There was a spike in
etcd_server_slow_apply_total
during that time, which confirms that etcd was taking a long time to apply the incoming requests:I spoke to @gyuho about this issue and found out that the "etcdserver: too many requests" errors comes from here which is when etcd's applied index lags behind the committed index by more than 5k requests. There was no CPU starvation for etcd, but there was a large spike in
WriteBytes
to the underlying disk:Digging a bit more, I observed that both the pink and the blue spike corresponded to a defrag operation on their respective etcd instances. The pink one was a follower instance and it's defrag happened bit earlier, and there were no errors seen from around that time. However, the blue one was a leader and its defrag caused write requests to be heavily stalled (which is expected given etcd seems to lock the whole DB while doing the defrag). So,
Why were API errors seen only during leader defrag and not follower defrag? This is because leader is necessary for writes and is the one responsible for propagating those to the followers. When the follower was having issues, writes could still happen through quorum on the other two instances.
Should we trigger a defrag on a leader instance? Sooner or later we will have to call defrag on each instance. But causing defrag on a leader in a busy cluster is causing above performance issue. One approach is to try forcing a leader change before calling defrag for that instance. Not sure if this is the best way.. any suggestions?

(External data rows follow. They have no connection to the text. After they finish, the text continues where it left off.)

1. D-Mannose 6-phosphate 1,6-phosphomutase, EC 5.4.2.8
   D-mannose-6-phosphate ⇌ D-Mannose1-phosphate  (cytosol)
   Genes: glmM [GAH_RS09415]
2. GDP:D-mannose-1-phosphate guanylyltransferase, EC 2.7.7.22
   GDP + D-Mannose1-phosphate ⇌ Phosphate + GDP-mannose  (cytosol)
   Genes: GAH_RS02925
Subsystem: Fructose and mannose metabolism

1. S-adenosyl-L-methionine:uroporphyrinogen-III C-methyltransferase, EC 2.1.1.107
   S-Adenosyl-L-methionine + UroporphyrinogenIII ⇌ S-Adenosyl-homocysteine + H+ + Precorrin 1  (cytosol)
   Genes: cobA [GAH_RS01385] and cobA [GAH_RS08065]
2. S-adenosyl-L-methionine:precorrin-1 C-methyltransferase, EC 2.1.1.107
   S-Adenosyl-L-methionine + Precorrin 1 ⇌ S-Adenosyl-homocysteine + Precorrin 2  (cytosol)
   Genes: cobA [GAH_RS01385] and cobA [GAH_RS08065]
Subsystem: adenosylcobalamin biosynthesis II (aerobic)

1. Acetoacetate:CoA ligase (AMP-forming), EC 6.2.1.16
   ATP + CoA + Acetoacetate → PPi + AMP + H+ + Acetoacetyl-CoA  (cytosol)
   Genes: GAH_RS08755 and GAH_RS10140 and GAH_RS02090 and GAH_RS03085 and GAH_RS05495
Subsystem: Butanoate metabolism

1. O-Phospho-4-hydroxy-L-threonine phospho-lyase (adding water), EC 4.2.3.1
   H2O + 4-(Phosphonooxy)-threonine → Phosphate + 4-Hydroxy-L-threonine  (cytosol)
   Genes: thrC [GAH_RS05665] and thrC [GAH_RS00005]
2. Pyridoxal 5-phosphate synthase
   L-Glutamine + Glyceraldehyde3-phosphate + D-Ribulose5-phosphate → 3 H2O + Phosphate + Pyridoxal phosphate + L-Glutamate + H+  (cytosol)
   Genes: pdxT [GAH_RS00230] or pdxS [GAH_RS00225]
Subsystem: Vitamin B6 metabolism

1. thiazole phosphate synthesis
   ATP + L-Tyrosine + L-Cysteine + 1-deoxy-D-xylulose5-phosphate → H2O + CO2 + PPi + AMP + L-Alanine + 2 H+ + 4-Methyl-5--2-phosphoethyl-thiazole + 4-Hydroxy-benzylalcohol  (cytosol)
   Genes: GAH_RS00015 and GAH_RS10170 and GAH_RS06690
2. S-adenosylmethione:2-demethylmenaquinone methyltransferase
   S-Adenosyl-L-methionine + 2-Demethylmenaquinone 8 → S-Adenosyl-homocysteine + H+ + Menaquinone 8  (cytosol)
Subsystem: Cofactor and Prosthetic Group Biosynthesis

1. fumarate reductase complex (i.e. FRD, involved in anaerobic respiration, repressed in aerobic respiration), EC 1.3.5.1, 1.3.99.1
   Succinate + Ubiquinone-8 ⇌ Fumarate + Ubiquinol-8  (cytosol)
   Genes: GAH_RS03890 or sdhC [GAH_RS03875] or (GAH_RS03890 and GAH_RS03885)
Subsystem: aerobic respiration I (cytochrome c)

1. trans-2-hexenoyl-CoA  reductase (NAD+), EC 1.3.1.44
   NADH + H+ + (2E)-Hexenoyl-CoA → NAD + Hexanoyl-CoA  (cytosol)
   Genes: GAH_RS03115 and GAH_RS06585
Subsystem: pyruvate fermentation to hexanol (engineered)

1. acyl-coenzyme A ligase, EC 6.2.1.3
   ATP + CoA + ocdca ⇌ PPi + AMP + H+ + strcoa  (cytosol)
   Genes: GAH_RS08755 and GAH_RS10140 and GAH_RS02090 and GAH_RS03085 and GAH_RS05495
2. acyl-coenzyme A ligase, EC 6.2.1.3
   ATP + CoA + Myristic acid → PPi + AMP + H+ + Myristoyl-CoA  (cytosol)
   Genes: GAH_RS08755 and GAH_RS10140 and GAH_RS02090 and GAH_RS03085 and GAH_RS05495
Subsystem: long-chain fatty acid activation

1. 2-oxoglutarate synthase (rev), EC 1.2.7.3
   CO2 + H+ + Succinyl-CoA + Reducedferredoxin ⇌ CoA + 2-Oxoglutarate + Oxidizedferredoxin  (cytosol)
   Genes: GAH_RS09950 or GAH_RS09945
Subsystem: Central Metabolism

1. Succinate:(acceptor) oxidoreductase, EC 1.3.99.1
   Fumarate + FADH2 → FAD + Succinate + H+  (cytosol)
   Genes: sdhC [GAH_RS03875] or (GAH_RS03890 and GAH_RS03885)
Subsystem: Carbon fixation pathways in prokaryotes

1. potassium transport out via proton antiport, EC 2.A.37.-.-
   H+ [extracellular space] + K+ [cytosol] ⇌ H+ [cytosol] + K+ [extracellular space]
   Genes: GAH_RS04240 or trkA [GAH_RS04245]
Subsystem: Channel-type facilitator

1. AMID5, EC 3.5.1.4
   H2O + Acrylamide → NH3 + Acrylate  (cytosol)
   Genes: GAH_RS02890
Subsystem: Styrene degradation

1. adenylate kinase (Inorganic triphosphate)
   AMP + Triphosphate ⇌ ADP + PPi  (cytosol)
   Genes: GAH_RS06660
Subsystem: Nucleotide Metabolism

1. (S)-dihydroorotate:quinone oxidoreductase, EC 1.3.3.1, 1.3.5.2
   S-Dihydroorotate + Ubiquinone-8 → Orotate + Ubiquinol-8  (cytosol)
   Genes: GAH_RS09910 and GAH_RS09065
Subsystem: superpathway of histidine, purine, and pyrimidine biosynthesis

1. Potassium uptake, EC 1.A.1.-.-
   K+ [extracellular space] ⇌ K+ [cytosol]
   Genes: GAH_RS06970
Subsystem: Transport, Outer Membrane Porin

1. Indole-3-acetamide amidohydrolase, EC 3.5.1.4
   H2O + Indole-3-acetamide → NH3 + Indoleacetate  (cytosol)
   Genes: GAH_RS02890
Subsystem: Tryptophan metabolism

1. fatty-acid--CoA ligase (octadecenoate)
   ATP + CoA + octadecenoate → PPi + AMP + Octadecenoyl-CoA  (cytosol)
   Genes: GAH_RS08755 and GAH_RS10140 and GAH_RS02090 and GAH_RS03085 and GAH_RS05495
Subsystem: Fatty acid activation

1. glycinamide ribonucleotide transformylase, EC 2.1.2.-
   ATP + Formate + GAR → ADP + Phosphate + H+ + N-Formyl-GAR  (cytosol)
Subsystem: superpathway of purine nucleotides de novo biosynthesis II

1. heptosyltransferase I (LPS core synthesis), EC 2.4.-.-
   3 H+ + kdo2-lipid a + ADP-L-glycero-D-manno-heptose → ADP + heptosyl-kdo2-lipidA  (cytosol)
2. heptosyltransferase II (LPS core synthesis), EC 2.-.-.-
   ADP-L-glycero-D-manno-heptose + heptosyl-kdo2-lipidA → ADP + heptosyl-heptosyl-kdo2-lipidA  (cytosol)
Subsystem: Lipid A-core biosynthesis (E. coli K-12)

1. rxn07760, EC 1.13.12.-
   H2O + NADP + Formaldehyde + XAN → NADPH + O2 + H+ + 1-Methylxanthine  (cytosol)
2. rxn07766, EC 1.13.12.-
   H2O + NADP + Formaldehyde + 1-Methylxanthine → NADPH + O2 + H+ + Theophylline  (cytosol)
Subsystem: Caffeine metabolism

1. stearoyl-CoA desaturase (n-C18:0CoA -> n-C18:1CoA)
   2 H2O + NADP + Octadecenoyl-CoA → NADPH + O2 + 2 H+ + strcoa  (cytosol)
Subsystem: Fatty Acid Metabolism

1. D-fructose-6-phosphate D-erythrose-4-phosphate-lyase (adding phosphate; acetyl-phosphate-forming), EC 4.1.2.22
   Phosphate + D-fructose-6-phosphate → H2O + Acetylphosphate + D-Erythrose4-phosphate  (cytosol)
Subsystem: Carbon fixation in photosynthetic organisms

1. formaldehyde thf binding
   Formaldehyde + Tetrahydrofolate → H2O + 5-10-Methylenetetrahydrofolate  (cytosol)
Subsystem: formaldehyde assimilation I (serine pathway)

1. stearate-[acyl-carrier-protein] ligase, EC 6.2.1.20
   ATP + ocdca + ACP → PPi + AMP + 2 H+ + Octadecanoyl-ACP  (cytosol)
Subsystem: heptadecane biosynthesis

1. Methanethiol:oxygen oxidoreductase, EC 1.8.3.4
   H2O2 + Formaldehyde + H+ + H2S → H2O + O2 + MTTL  (cytosol)
Subsystem: Sulfur metabolism

1. L-Aspartate-4-semialdehyde hydro-lyase (adding pyruvate and cyclizing), EC 4.2.1.52
   Pyruvate + L-Aspartate4-semialdehyde → 2 H2O + H+ + Dihydrodipicolinate  (cytosol)
Subsystem: L-lysine biosynthesis I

Should kube-apiserver indeed return 500s in such cases?
There seem to be two concerns at the apiserver level here IMO:
Is HTTP 500 (Internal Server Error) the right response code to send to clients in such cases? If we argue that the reason for above issue is a mismanagement of defrag calls, then HTTP 500 makes sense. However, a similar issue might happen if etcd was bombarded with a ton of writes or it had a very slow disk (only a hypothesis atm, I haven't tested), in such cases it might make more sense for apiserver to return 429 (Too Many Requests), when it itself is receiving such an error from etcd.
Should it be throttling new requests as soon as it sees such errors from etcd? Again here, does it make sense for kube-apiserver to throttle write requests in some form (maybe for few seconds or something) after it receives the initial few “etcdserver: too many requests” errors, to safeguard from bombarding etcd further? (disclaimer - this is again something I'm not sure can happen outside of the defrag case we saw above, but I can try reproducing using some heavy write load if you think it's worth)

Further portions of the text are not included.